What you should do |
Set down exactly the lines in the records below that run from the line with "The RUNX1:CBFB complex recruits" to the line with "PHF8: innate immunity interactions", inclusive, and nothing more.

Stored entries |
········

SynGO synapse annotation of Amot
Organism: Rattus norvegicus
Type: Gene Ontology causal activity model
Rationale: Angiomotin colocalizes with PSD-95 (Fig. 1F); it is present in the highly enriched PSD fraction (Fig. 1E) and coIPs with PSD-95 and MUPP1/MPDZ (Fig 1G-I); Fig. 2 provides evidence that over-expressed YFP-tagged AMOT co-distributes with the presynaptic marker Bassoon and the excitatory postsynaptic markers PSD-95 and Mupp1, but not with the inhibitory postsynaptic marker Gephyrin.. Experimental description: "Dissociated cultures of primary hippocampal neurons were prepared from E18 Sprague-Dawley rat embryos..." (p. 726) A commercial antibody (C-18) was tested for its specificity to detect AMOT, but not the related gene products AMOT-L1 or AMOT-L2 in transfected HEK293T cells (Fig. 1 A,B). Another antibody (#2095) generated against the N-Terminus recognizes specifically AMOT-130 and not the AMOT-80 splice isoform. Reviewed UniProt-Accs are only available for Human (Q4VCS5) and Mouse (Q8VHG2).
Gene products: Amot

Annotated activities:
1. activity of Amot [cell fractionation, cell-based assay, confocal microscopy, direct assay, immunodetection assay, over expression analysis, qualitative western immunoblotting: PMID 29317530]
   occurs in: postsynaptic density (part of glutamatergic synapse (part of hippocampal formation)) [PMID 29317530]
Pathway figure: SARM1 and its hydrolase activity are involved in diverse cellular processes
Paper: The Chemical Biology of NAD+ Regulation in Axon Degeneration. Janneke D. Icso, et al. Curr Opin Chem Biol. ;69:102176-102176. PMC10084848, F2

Caption: A) Model for SARM1 activity in axon degeneration. As NMNAT2 levels fall, NMN levels increase concomitantly with decreases in NAD+ levels. Changes in the concentrations of these metabolites activate SARM1. Activation correlates with a phase transition to a higher ordered oligomer. NAD+ levels decrease further as SARM1 cleaves NAD+ to nicotinamide, ADPR, and cADPR. The generation of (c)ADPR triggers calcium influx, which in turn activates calpains. The axonal cytoskeleton is subsequently degraded by calpains, resulting in the characteristic axonal fragmentation of Wallerian-like degeneration. B) Model for SARM1 activity in intestinal immunity. Under conditions of low cholesterol, TIR-1/SARM1 undergoes a phase transition that results in the activation of the p38/PMK-1 MAPK pathway and the expression of immune response genes. Activation of this pathway when environmental sterols are scarce, “preactivates” the immune response so the C. elegans may respond more effectively to pathogens.
Kinetic measurements of one enzymatic reaction
Bacillus cereus: phospholipase C (EC 3.1.4.3), plc (P09598). Source: Altering substrate specificity of phosphatidylcholine-preferring phospholipase C of Bacillus cereus by random mutagenesis of the headgroup binding site (PMID 12578373).
  forward direction
  values for wildtype, pH 7.3, 37.0 °C: kcat/Km(Phosphatidylethanolamine) 8.02e+04 M^-1 s^-1
  values for mutant E4G, pH 7.3, 37.0 °C: kcat/Km(Phosphatidylethanolamine) 1700 M^-1 s^-1
  values for mutant E4K/Y56V, pH 7.3, 37.0 °C: kcat/Km(Phosphatidylethanolamine) 1400 M^-1 s^-1
  values for mutant Y56L/F66L, pH 7.3, 37.0 °C: kcat/Km(Phosphatidylethanolamine) 2900 M^-1 s^-1
  values for mutant Y56T/F66P, pH 7.3, 37.0 °C: kcat/Km(Phosphatidylethanolamine) 2200 M^-1 s^-1
  values for mutant E4Q/Y56T/F66Y, pH 7.3, 37.0 °C: kcat/Km(Phosphatidylethanolamine) 1.58e+04 M^-1 s^-1
  values for mutant E4P/Y56S/F66N, pH 7.3, 37.0 °C: kcat/Km(Phosphatidylethanolamine) 1500 M^-1 s^-1
  values for mutant E4R/Y56S/F66N, pH 7.3, 37.0 °C: kcat/Km(Phosphatidylethanolamine) 1400 M^-1 s^-1
  values for mutant E4D/Y56D/F66N, pH 7.3, 37.0 °C: kcat/Km(Phosphatidylethanolamine) 3200 M^-1 s^-1
  values for mutant E4G/Y56T/F66N, pH 7.3, 37.0 °C: kcat/Km(Phosphatidylethanolamine) 3100 M^-1 s^-1
  values for mutant E4G/Y56I/F66N, pH 7.3, 37.0 °C: kcat/Km(Phosphatidylethanolamine) 900 M^-1 s^-1
  values for mutant E4K, pH 7.3, 37.0 °C: kcat/Km(Phosphatidylethanolamine) 5300 M^-1 s^-1
  values for mutant Y56V, pH 7.3, 37.0 °C: kcat/Km(Phosphatidylethanolamine) 1.15e+05 M^-1 s^-1
  values for mutant F66Y, pH 7.3, 37.0 °C: kcat/Km(Phosphatidylethanolamine) 1.579e+05 M^-1 s^-1
  values for mutant Y56T, pH 7.3, 37.0 °C: kcat/Km(Phosphatidylethanolamine) 1.518e+05 M^-1 s^-1
  values for mutant E4Q, pH 7.3, 37.0 °C: kcat/Km(Phosphatidylethanolamine) 2.68e+04 M^-1 s^-1
  values for mutant E4Q/F66Y, pH 7.3, 37.0 °C: kcat/Km(Phosphatidylethanolamine) 4.43e+04 M^-1 s^-1
  values for mutant Y56T/F66Y, pH 7.3, 37.0 °C: kcat/Km(Phosphatidylethanolamine) 8.81e+04 M^-1 s^-1
  values for mutant E4Q/Y56T, pH 7.3, 37.0 °C: kcat/Km(Phosphatidylethanolamine) 1.7e+04 M^-1 s^-1
Bacillus cereus: phospholipase C (EC 3.1.4.3), plc (P09598). Source: Determination of the kinetic parameters for phospholipase C (Bacillus cereus) on different phospholipid substrates using a chromogenic assay based on the quantitation of inorganic phosphate (PMID 9300081).
  forward direction; cofactor Zn2+; rate law Michaelis-Menten; recombinant; pH 7.3, 37 °C; concentration(unknown compound) 2.5e-09 to 1.5e-08 M, concentration(Zn2+) 0.0001 M, Km(Phosphatidylethanolamine) 0.0018 ± 0.0002 M, kcat 540 s^-1, Vmax 0.01883 ± 0.001667 mol s^-1 g^-1, concentration(Phosphatidylethanolamine) 0.0005 to 0.006 M

Reaction: H2O + Phosphatidylethanolamine <-> Ethanolamine phosphate + 1,2-Diacyl-sn-glycerol (SABIO-RK)
Caption: Challenges in the molecular therapeutics of human tumor. The clinical success of targeted drugs has been limited by key challenges, including primary/acquired drug resistance and unexpected side effects on normal tissues due to nonspecificity. The most frequent mechanisms of primary resistance are genetic/epigenetic heterogeneity and the existence of cancer stem cell. Acquired resistance can be caused by the secondary mutation in the target gene, activation of alternative pathway or feedback loop, and induction of EMT. Treatment of tumor cells with antiangiogenic agents can lead to a more hypoxic tumor microenvironment and enhance tumor cell invasion and metastasis by inducing the EMT- and cancer-stem-cell-like phenotype.
Paper: Emerging Therapeutic Biomarkers in Endometrial Cancer. Peixin Dong, et al. Biomed Res Int. 2013;2013:130362. PMC3693108, F2
Pathway figure: Challenges in the molecular therapeutics of human tumor
1-(9Z-octadecenoyl)-2-hexadecanoyl-sn-glycero-3-phosphoethanolamine (cpd41076) in ModelSEED biochemistry

formula C39H76NO8P, charge 0; SMILES CCCCCCCC/C=C\CCCCCCCC(=O)OC[C@H](COP(=O)([O-])OCC[NH3+])OC(=O)CCCCCCCCCCCCCCC; InChIKey DVXMEPWDARXHCX-OTMQOFQLSA-N

Synonyms: 1-(9Z)-octadecenoyl-2-hexadecanoyl-sn-glycero-3-phosphoethanolamine zwitterion; 2-azaniumylethyl (2R)-2-(hexadecanoyloxy)-3-[(9Z)-octadec-9-enoyloxy]propyl phosphate; 2-azaniumylethyl (2R)-3-[(9Z)-octadec-9-enoyloxy]-2-(palmitoyloxy)propyl phosphate

ChEBI 78813

Formed in:
- Palmitoyl-CoA + 1-(9Z-octadecenoyl)-sn-glycero-3-phosphoethanolamine <=> CoA + 1-(9Z-octadecenoyl)-2-hexadecanoyl-sn-glycero-3-phosphoethanolamine (rxn51511)
Consumed in:
- 1,2-diolein + 1-(9Z-octadecenoyl)-2-hexadecanoyl-sn-glycero-3-phosphoethanolamine <=> 1-(9Z-octadecenoyl)-sn-glycero-3-phosphoethanolamine + 1,2-di-(9Z)-octadecenoyl-3-hexadecanoyl-sn-glycerol (rxn51880)
Organism: Homo sapiens

Steps in order:

Step 1: RUNX1:CBFB binds CBP
RUNX1:CBFB + CREBBP => RUNX1:CBFB:CBP
Compartment: nucleoplasm
The RUNX1:CBFB complex binds CREBBP (CBP) histone acetyltransferase. The interaction involves the C-terminal domain of RUNX1 (Oakford et al. 2010).
Where:
  RUNX1:CBFB = complex of RUNX1, CBFB
  RUNX1:CBFB:CBP = complex of RUNX1:CBFB, CREBBP
Evidence (PubMed): 20439113
Follows, from another pathway: CBFB binds RUNX1
Next: step 2

Step 2: RUNX1:CBFB:CREBBP binds the CSF2 (GM-CSF) gene promoter
CSF2 gene + RUNX1:CBFB:CBP => RUNX1:CBFB:CBP:GM-CSF gene
Compartment: nucleoplasm
The complex of the RUNX1:CBFB heterodimer and histone acetyltransferase CREBBP (CBP) binds the promoter of the CSF2 (GM-CSF) gene, encoding Granulocyte-macrophage colony-stimulating factor (Oakford et al. 2010). RUNX1 can also recruit the SWI/SNF complex to the CSF2 gene promoter (Bakshi et al. 2010).
Where:
  RUNX1:CBFB:CBP:GM-CSF gene = complex of CSF2 gene, RUNX1:CBFB:CBP
Evidence (PubMed): 20439113, 20506188
Next: step 3

Step 3: CSF2 (GM-CSF) gene expression is stimulated by RUNX1 and CREBBP
CSF2 gene [nucleoplasm] => CSF2 [extracellular region]
Positive regulators: RUNX1:CBFB:CBP:GM-CSF gene [nucleoplasm] (active unit: RUNX1:CBFB:CBP)
Binding of the RUNX1:CBFB complex associated with the histone acetyltransferase (HAT) CREBBP (CBP) to the promoter of the CSF2 gene, encoding Granulocyte-macrophage colony stimulating factor (GM-CSF), stimulates CSF2 transcription. HAT activity of CREBBP is required for RUNX1-mediated stimulation of CSF2 expression. GM-CSF is involved in myeloid cell differentiation (Oakford et al. 2010). It has not been fully elucidated how recruitment of the SWI/SNF complex to the CSF2 promoter by RUNX1 affects CSF2 transcription (Bakshi et al. 2010).
Evidence (PubMed): 20439113, 20506188

Step 4: RUNX1:CBFB binds the LGALS3 gene promoter
RUNX1:CBFB + LGALS3 gene => RUNX1:CBFB:LGALS3 gene
Compartment: nucleoplasm
The RUNX1:CBFB complex binds to the RUNX1 response element in the promoter of the LGALS3 gene, encoding Galectin-3 (Zhang et al. 2009).
Where:
  RUNX1:CBFB:LGALS3 gene = complex of RUNX1:CBFB, LGALS3 gene
Evidence (PubMed): 19020999
Follows, from another pathway: CBFB binds RUNX1
Next: step 5

Step 5: LGALS3 gene expression is stimulated by RUNX1 and RUNX2
LGALS3 gene [nucleoplasm] => LGALS3 [plasma membrane]
Positive regulators: RUNX2:CBFB:LGALS3 gene [nucleoplasm] (active unit: RUNX2:CBFB) | RUNX1:CBFB:LGALS3 gene [nucleoplasm] (active unit: RUNX1:CBFB)
Binding of the RUNX1:CBFB or RUNX2:CBFB complex to RUNX response elements in the promoter of the LGALS3 gene stimulates LGLAS3 transcription. The LGALS3 gene encodes Galectin-3, which is highly expressed in pituitary tumors and glioma (Vladimirova et al. 2008, Zhang et al. 2009). Galectin-3 is expressed in myeloid progenitors and its levels increase during the maturation process (Le Marer 2000).
Where:
  RUNX2:CBFB:LGALS3 gene = complex of RUNX2:CBFB, LGALS3 gene
  RUNX2:CBFB = complex of RUNX2, CBFB
  RUNX2 = any of RUNX2-P1, RUNX2-P2
Evidence (PubMed): 19020999, 18438928, 10816326
Follows, from another pathway: RUNX2:CBFB binds the LGALS3 gene promoter

Step 6: RUNX1 binds the PRKCB gene promoter
PRKCB gene + RUNX1:CBFB => RUNX1:CBFB:PRKCB gene
Compartment: nucleoplasm
The RUNX1:CBFB complex binds the promoter of the PRKCB gene, encoding protein kinase C beta (Hug et al. 2004).
Where:
  RUNX1:CBFB:PRKCB gene = complex of PRKCB gene, RUNX1:CBFB
Evidence (PubMed): 14561740
Follows, from another pathway: CBFB binds RUNX1
Next: step 7

Step 7: PRKCB gene expression is stimulated by RUNX1
PRKCB gene [nucleoplasm] => PRKCB [cytosol]
Positive regulators: RUNX1:CBFB:PRKCB gene [nucleoplasm] (active unit: RUNX1:CBFB)
Binding of the RUNX1:CBFB complex to the promoter of the PRKCB gene, encoding Protein kinase C-beta, stimulates PRKCB transcription. RUNX1-mediated upregulation of PRKCB expression may contribute to apoptosis of myeloid cells (Hug et al. 2004).
Evidence (PubMed): 14561740

Participating genes (7): CBFB, CREBBP, CSF2, LGALS3, PRKCB, RUNX1, RUNX2

Pathway: RUNX1 regulates transcription of genes involved in differentiation of myeloid cells
Reactome R-HSA-8939246; GO: regulation of myeloid cell differentiation (GO:0045637)

Part of: Transcriptional regulation by RUNX1

The RUNX1:CBFB complex regulates expression of genes involved in differentiation of myeloid progenitors which can commit to hematopoietic lineages that lead to generation of platelets, erythrocytes, leukocytes or monocytes.
The RUNX1:CBFB complex recruits histone acetyltransferase CREBBP (CBP) to the promoter of the CSF2 gene, encoding Granulocyte-macrophage colony stimulating factor (GM-CSF), thus inducing GM-CSF expression (Oakford et al. 2010). GM-CSF induces growth, differentiation and survival of macrophages, granulocytes, erythrocytes and megakaryocytes from myeloid progenitors (Barreda et al. 2004).
The RUNX1:CBFB complex directly stimulates transcription of the LGALS3 gene, encoding galectin-3 (Zhang et al. 2009). Galectin-3 is expressed in myeloid progenitors and its levels increase during the maturation process (Le Marer 2000).
The PRKCB gene, encoding protein kinase C-beta, which regulates apoptosis of myeloid cells, is directly transactivated by the RUNX1:CBFB complex (Hu et al. 2004).
Evidence (PubMed): 20439113, 19020999, 10816326, 15062647, 14561740
Muscimol
Caenorhabditis elegans, Comparative Toxicogenomics Database, MeSH D009118

Muscimol affects the activity of protein:
- unc-49 (PMID 24743647)
# MPP10 subcomplex
Organism: Homo sapiens
Source: HGNC, mainclass

Members (3):
IMP3, IMP4, MPHOSPH10
PHF8: innate immunity interactions
Curated in InnateDB. Organism: Homo sapiens.

- PHF8 physically associates with RPS3 promoter (physical association; RPS3 DNA). chromatin immunoprecipitation array, epithelial cell, cervical cancer cell line, PMID 24852203
Compound: Taxa-4(20),11(12)-dien-5alpha-ol
KEGG compound C11895
Also called: Taxa-4(20),11-dien-5alpha-ol

Properties
- Formula: C20H32O
- Exact mass: 288.2453
- Mol weight: 288.47

Reactions
- Taxa-4(5),11(12)-diene + [Reduced NADPH---hemoprotein reductase] + Oxygen <=> Taxa-4(20),11(12)-dien-5alpha-ol + [Oxidized NADPH---hemoprotein reductase] + H2O (R06306, EC 1.14.14.176)
- Taxa-4(20),11(12)-dien-5alpha-ol + Acetyl-CoA <=> Taxa-4(20),11(12)-dien-5alpha-yl acetate + CoA (R06307, EC 2.3.1.162)
- Taxa-4(20),11(12)-dien-5alpha-ol + [Reduced NADPH---hemoprotein reductase] + Oxygen <=> Taxa-4(20),11(12)-dien-5alpha,13alpha-diol + [Oxidized NADPH---hemoprotein reductase] + H2O (R06308, EC 1.14.14.106)

Pathways
- Diterpenoid biosynthesis (map00904)
- Metabolic pathways (map01100)
- Biosynthesis of secondary metabolites (map01110)

Classification
- Lipids > PR  Prenol lipids > PR01 Isoprenoids > PR0104 C20 isoprenoids (diterpenes) > PR010439 Taxane and Abeotaxane diterpenoids

Cross-references
- CAS: 178888-02-3
- PubChem: 14057
- LIPIDMAPS: LMPR0104390003
- NIKKAJI: J1.110.894F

········

Solved problem |
The RUNX1:CBFB complex recruits histone acetyltransferase CREBBP (CBP) to the promoter of the CSF2 gene, encoding Granulocyte-macrophage colony stimulating factor (GM-CSF), thus inducing GM-CSF expression (Oakford et al. 2010). GM-CSF induces growth, differentiation and survival of macrophages, granulocytes, erythrocytes and megakaryocytes from myeloid progenitors (Barreda et al. 2004).
The RUNX1:CBFB complex directly stimulates transcription of the LGALS3 gene, encoding galectin-3 (Zhang et al. 2009). Galectin-3 is expressed in myeloid progenitors and its levels increase during the maturation process (Le Marer 2000).
The PRKCB gene, encoding protein kinase C-beta, which regulates apoptosis of myeloid cells, is directly transactivated by the RUNX1:CBFB complex (Hu et al. 2004).
Evidence (PubMed): 20439113, 19020999, 10816326, 15062647, 14561740
Muscimol
Caenorhabditis elegans, Comparative Toxicogenomics Database, MeSH D009118

Muscimol affects the activity of protein:
- unc-49 (PMID 24743647)
# MPP10 subcomplex
Organism: Homo sapiens
Source: HGNC, mainclass

Members (3):
IMP3, IMP4, MPHOSPH10
PHF8: innate immunity interactions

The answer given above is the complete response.